Она отвесила земной поклон, добавив лишь одно слово:
– Пожалуйста.
– А не страшно, красна девица? – услыхала в своей голове неожиданный вопрос.
– Не страшно, а очень красиво, – тотчас улыбнувшись, мысленно ответила ангелу.
– Не велено мне входить в людскую обитель, – так же беззвучно продолжил Танат, – зачем ты желала видеть меня?
– Поблагодарить за исцеление.
«Вот  как… Значит, я в ее глазах – Асклепий. Неувязочка вышла. А ну-ка, пусть объяснит сама», – его мысль пронеслась в долю секунды.
Ангел сменил позу, пошевелив крыльями, словно убеждаясь, что они никуда не делись.
– Почему же ты решила, что именно я?
– Отвечу. Я единственный поздний ребенок своих родителей. Рассказывая на ночь сказки, мама упоминала Жар-птицу. Она пообещала: настанет день и час, когда я увижу это чудо в перьях, и тогда все у меня изменится… И чтобы я жила и наслаждалась каждым мгновением жизни.
– Какая связь? Почему? – уточнил Танат.
– Потому, что каждая секунда жизни приближает мою встречу с этим волшебством… И тогда я решила: как только увижу Жар-птицу, так болезнь покинет меня. Потому что страдание и чудо, – несовместимые вещи.
Танат опустил взгляд, осознавая: «Золотой век наступил. Люди стали как боги. Дождался-таки… Значит, время мне уходить. В прямом и переносном смысле».
 Помолчав, он поднял холодный взор и вдруг предложил:
– Можешь задать мне любой вопрос.
Она погасила улыбку, молвив серьезно:
– Мне всегда казалось, что Гефест не может быть хромым. Потому как он бог, а значит, совершенен.
– Верно чувствуешь.
– А почему же миф гласит обратное?
Вечерний гость улыбнулся впервые за время беседы. Ей показалось, что вороненые крылья покрылись тысячами мельчайших разноцветных искр. В ее голове прозвучал ответ:
– Именно Гефест предложил сделать ноги человека слегка асимметричными. Для повышения устойчивости… Мне пора уходить.
– Уже?

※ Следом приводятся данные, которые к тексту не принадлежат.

Organism: Homo sapiens
Source: Alliance of Genome Resources disease annotations
Evidence codes: IAGP association of genotype and phenotype

Associated genes (1):
- KIF1A (kinesin family member 1A): implicated, IAGP

Disease: hereditary spastic paraplegia 30A
A hereditary spastic paraplegia 30 that has material basis in heterozygous mutation in the KIF1A gene on chromosome 2q37.
Identifier: DOID:0070647
Synonyms: autosomal dominant spastic paraplegia 30; autosomal dominant spastic paraplegia 30A; spastic paraplegia 30A; SPG30A
Parent terms: is a autosomal dominant disease; is a hereditary spastic paraplegia 30
Fabry disease
Mus musculus, Alliance of Genome Resources disease annotations

A sphingolipidosis that is characterized by the buildup of globotriaosylceramide in the body's cells and has material basis in X-linked inherited mutations in the GLA gene, encoding alpha-galactosidase A, on chromosome Xq22.

Identifier: DOID:14499
Synonyms: alpha galactosidase A deficiency; alpha galactosidase A deficiency disease; alpha galactosidase deficiency; Anderson-Fabry disease; angiokeratoma corporis diffusum; angiokeratoma diffuse
Parent terms: is a X-linked monogenic disease; is a brain small vessel disease; is a sphingolipidosis
Evidence codes: IEA electronic annotation; TAS traceable author statement

Associated genes (6):
- Agt (angiotensinogen): implicated via orthology, IEA based on AGT (Hsa)
- Vdr (vitamin D (1,25-dihydroxyvitamin D3) receptor): implicated via orthology, IEA based on VDR (Hsa)
- Ace (angiotensin I converting enzyme): implicated via orthology, IEA based on ACE (Hsa)
- Il1a (interleukin 1 alpha): implicated via orthology, IEA based on IL1A (Hsa)
- Gla (galactosidase, alpha): implicated via orthology, IEA based on GLA (Hsa), Gla (Rno), gana-1 (Cel) | implicated, TAS (Gla<tm1Kul>) PMID:22574107; TAS (Gla<tm1Kul>) PMID:9122231
- Naga (N-acetyl galactosaminidase, alpha): implicated via orthology, IEA based on gana-1 (Cel)
Organism: Mus musculus
Source: miEAA, miRPathDB GO Biological process mature

microRNAs (1):
- mmu-miR-3086-3p

microRNA set: gastrulation with mouth forming second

А когда я увижу тебя снова?
Бог смерти нахмурился, уточняя:
– Зачем?
– К хорошему ведь привыкаешь быстро. Я буду ждать тебя. И потом, я всегда могу выйти в сад…
«Да минует меня чаша сия», – растерялся Танат; его холодный мозг отказывался верить только что услышанному. Вдруг стало трудно дышать.
Так ничего и не ответив, чернокрылый ангел растворился в воздухе.
Она тихонько отворила дверь и вышла в теплый вечер, переполненный изысками ландышей…
На кедровую столешницу беззвучно легла подкова Гефеста.